Ore di sonno ideali e altri falsi miti sul sonno

Quante ore bisogna dormire ogni notte? La risposta che sentiamo ripetere più spesso è "otto ore", ma la realtà scientifica è molto più sfumata. Il fabbisogno di sonno varia significativamente da persona a persona, in base all'età, alla genetica, allo stile di vita e allo stato di salute generale. I neonati possono dormire fino a 17 ore al giorno, i bambini in età scolare ne hanno bisogno di 9-11, mentre la maggior parte degli adulti si trova bene con 7-9 ore. Pensare che esista un numero magico uguale per tutti è il primo grande mito da sfatare.
Un altro falso mito molto diffuso è che si possa "recuperare" il sonno perso durante la settimana dormendo di più nel weekend. Studi scientifici dimostrano che, sebbene un recupero parziale sia possibile, le conseguenze cognitive e metaboliche della privazione cronica del sonno non vengono completamente annullate da qualche notte di riposo prolungato. Il corpo umano non funziona come una batteria: il debito di sonno accumulato ha effetti duraturi sulla memoria, sull'umore e sulla funzione immunitaria che vanno ben oltre quanto si possa compensare il sabato e la domenica.
Molti credono che russare sia sempre innocuo o che sia semplicemente fastidioso per chi dorme accanto. In realtà, il russamento persistente può essere il segnale di una condizione seria come l'apnea ostruttiva del sonno, un disturbo in cui le vie aeree si chiudono ripetutamente durante la notte interrompendo la respirazione. Questo porta a microrisvegli frequenti che impediscono il raggiungimento del sonno profondo, con conseguente stanchezza diurna, difficoltà di concentrazione e un aumentato rischio cardiovascolare nel lungo periodo.
Un mito particolarmente pericoloso riguarda l'alcol come aiuto per dormire. Molte persone riferiscono di addormentarsi più facilmente dopo un bicchiere di vino o un digestivo, e questo porta a credere che l'alcol migliori il sonno.
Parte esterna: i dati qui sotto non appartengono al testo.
Transcription factor: LHX6 (LIM homeobox 6)
Species: Homo sapiens
Database: ChEA3 tissue library, innate immunity
Content: genes co-expressed with the factor in samples of this tissue

Co-expressed genes (300):
CTC-329H14.1, OR1N2, RARRES2P10, RP11-169K19.1, LL22NC03-84E4.13, AC006499.3, COX5BP8, MS4A8, RP5-827A12.2, RP11-810H18.1, ZNF652P1, YWHAEP3, KRT18P40, AC125238.3, AF121897.4, CHAT, AC007327.6, RP11-98H4.4, RP11-928F19.3, RP11-613H2.1, CTD-2272D18.2, AC018442.1, TAS2R40, UBE2V2P2, BNIP3P10,
CARD18, OR11J5P, RP11-120I21.3, RP11-556O9.4, C11orf16, RP11-32P22.1, RP11-627K11.3, RANP8, RP11-90P5.1, RP11-294C11.10, ERVV-2, RP11-813P10.1, DNAJC19P4, HSPE1P11, TRBV8-2, STX8P1, RPS21P1, RP11-471L13.3, KCNJ18, RPL12P11, ERICH5, GTF2IP23, PPP1R12BP1, ART2P, RP11-57C19.6,
PPY, CT476828.11, CT476828.22, LAMTOR5P1, RP11-819M15.1, XXBAC-B562F10.11, CENPVL1, RP11-141O19.1, PTTG2, MTCYBP3, TRGJP1, TAS2R31, SRP68P2, CTD-2345M20.2, RP1-228P16.7, RP11-324J13.3, CYCSP42, KRT8P44, BTF3P13, PDZK1P1, KRT8P26, CTD-2244C20.1, XCR1, RPL13P4, CTB-31N19.2,
GS1-257G1.1, ZNF676, NHLRC1, GCSAM, RP1-149A16.16, RP13-638C3.6, MAP2K1P1, GUCA1B, CUBNP3, HMGN2P11, ZSCAN9, RAD51AP1P1, FDPSP7, RP11-466C23.5, NUTM2HP, FBXO27, RP11-798K23.5, MTND4LP1, CLEC1A, RPL23AP46, DUX4L27, SNX19P2, SERINC4, RPL5P17, RP11-454L9.2,
UBE2V1P1, PSMD8P1, DOCK9, GPER1, RP11-325L12.3, OR8B2, RP11-332L8.1, CFAP20DC, RP11-79L9.2, DPY19L2P1, HYDIN2, GAPDHP39, THEMIS3P, OR6K1P, SPMAP2, PFN1P4, RBP5, RGPD3, ACTG1P14, GLYATL2, OR10AE1P, TRGV4, TRGV9, RIMKLBP2, SMC1B,
CTD-2021A8.2, RP5-867C24.1, RP11-429P3.2, LRIT3, TENT5B, NUTM2G, ZNF611, RP11-426L16.10, CLEC18A, RP11-368M16.3, TPM3P6, SLC25A14, TMEM92, RP11-329A14.1, NBPF3, SIM1, RP11-472I20.5, ITGA2B, ZNF763, SLC66A1LP, ASCL4, CNTN6, ZFP82, EIF4BP2, HNRNPA1P41,
NAGS, ENO4, CELP, CTD-2021A8.3, ZNF14, BOLL, GAGE1, RP11-335G20.7, CCDC74A, MTHFD2P7, SMG1P6, RPL21P28, RPS21P4, FDXACB1, MRPL37P1, OCLN, MKS1, ITGB6, ENPP1, PTPRVP, TRIM15, GABRB1, DDX50P2, WRAP73, RP11-678D18.1,
ASB16, RP11-366M4.15, CTD-2063L20.1, ZNF701, RP11-183G22.1, CDH12P2, MTUS2, AC005752.10, ASTE1, CLEC9A, SLC25A1P5, HLA-DOB, ZSCAN10, AC004158.1, FOXD4L5, ZNF750, FAM216B, MTX2, ALMS1P1, MPP3, FRMPD2, RP11-458D21.5, RUBCNL, RP11-1023L17.2, SSX5,
ETNPPL, FOXRED2, ZNF641, CLEC4M, CETP, FAM86C2P, SPDYE8, LGI4, RP11-995C19.2, ACTG1P24, MGAM2, CDH17, MPPE1, HOXB3, TREX2, HNRNPA1P38, RP11-812I20.2, AC010886.2, JAG2, CTC-359D24.3, DNASE1L3, MAGEB10, RP11-157L3.11, C7, ARMC7,
FAAHP1, DCAF13P3, RSU1P2, RP11-729L2.2, FRG2FP, CEL, CNN2P4, RP11-574M7.1, ARFGAP2, HMBS, RP11-3L10.3, FAM197Y7, ARMC8, NALCN, TMEM239, B3GNT9, TTC21B, EEF1B2P6, TAF7L, ZNF252P, NIT1, CNR2, RWDD2A, AC068533.7, TRGV3,
APBA3, RP11-798G7.4, USP9YP3, UBA52P6, CYYR1, RPL23AP43, NEIL1, SUOX, RPL23AP55, RINL, CLPS, AC007163.1, DNAI1, CTB-133G6.1, PAQR8, ZNF34, MYO7B, ADGRG7, CLEC18C, H3P16, TRIM31, FSCN2, CPLX4, GRAMD2A, ESAM,
ALAD, RP11-289K10.1, TGDS, RP11-407P18.1, PAH, RP11-85G20.2, POM121L7P, NAXD, SDHA, ZNF790, CCDC74B, EGFEM1P, PHB1P19, ZG16, VPS51, DDX6P2, SETP11, GSTM4, AC097523.1, MTND6P18, CYP2E1, VSIG1, FSD2, FITM2, ZNF555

In realtà, l'alcol sopprime il sonno REM nelle prime ore della notte e causa risvegli nella seconda metà, frammentando il riposo. Il sonno che ne risulta è meno ristoratore e spesso lascia una sensazione di stanchezza al risveglio, nonostante le ore trascorse a letto.
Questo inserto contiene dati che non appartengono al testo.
Vertical supranuclear gaze palsy
Homo sapiens, DisGeNET, all sources

UMLS: C1843369
Class: Disease or Syndrome

Score 0.1 to 0.3 (10):
- DCTN1 (dynactin subunit 1)
- MAPT (microtubule associated protein tau)
- NPC1 (NPC intracellular cholesterol transporter 1)
- XPA (XPA, DNA damage recognition and repair factor)
- ACOX2 (acyl-CoA oxidase 2)
- SQSTM1 (sequestosome 1)
- NPC2 (NPC intracellular cholesterol transporter 2)
- POLR3A (RNA polymerase III subunit A)
- ATP13A2 (ATPase cation transporting 13A2)
- CCDC88C (coiled-coil and HOOK domain protein 88C)

Score below 0.1, mostly text-mined (8):
MSMB PSPN PSPH REG1A STXBP3 RIDA ATP13A1 BPIFA2
Organism: Homo sapiens
Source: miEAA, miRWalk GO mature

microRNAs (4):
- hsa-miR-1-3p
- hsa-miR-148b-3p
- hsa-miR-9-5p
- hsa-miR-335-5p

microRNA set: GO0097029 mature dendritic cell differentiation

Infine, si crede spesso che guardare la televisione o usare il telefono a letto aiuti a rilassarsi prima di dormire. Gli schermi emettono luce blu che inibisce la produzione di melatonina, l'ormone del sonno, segnalando al cervello che è ancora giorno. Questo ritarda l'addormentamento e riduce la qualità del riposo. Spegnere i dispositivi almeno un'ora prima di coricarsi e creare una routine serale rilassante sono tra i consigli più efficaci per migliorare concretamente la qualità del sonno.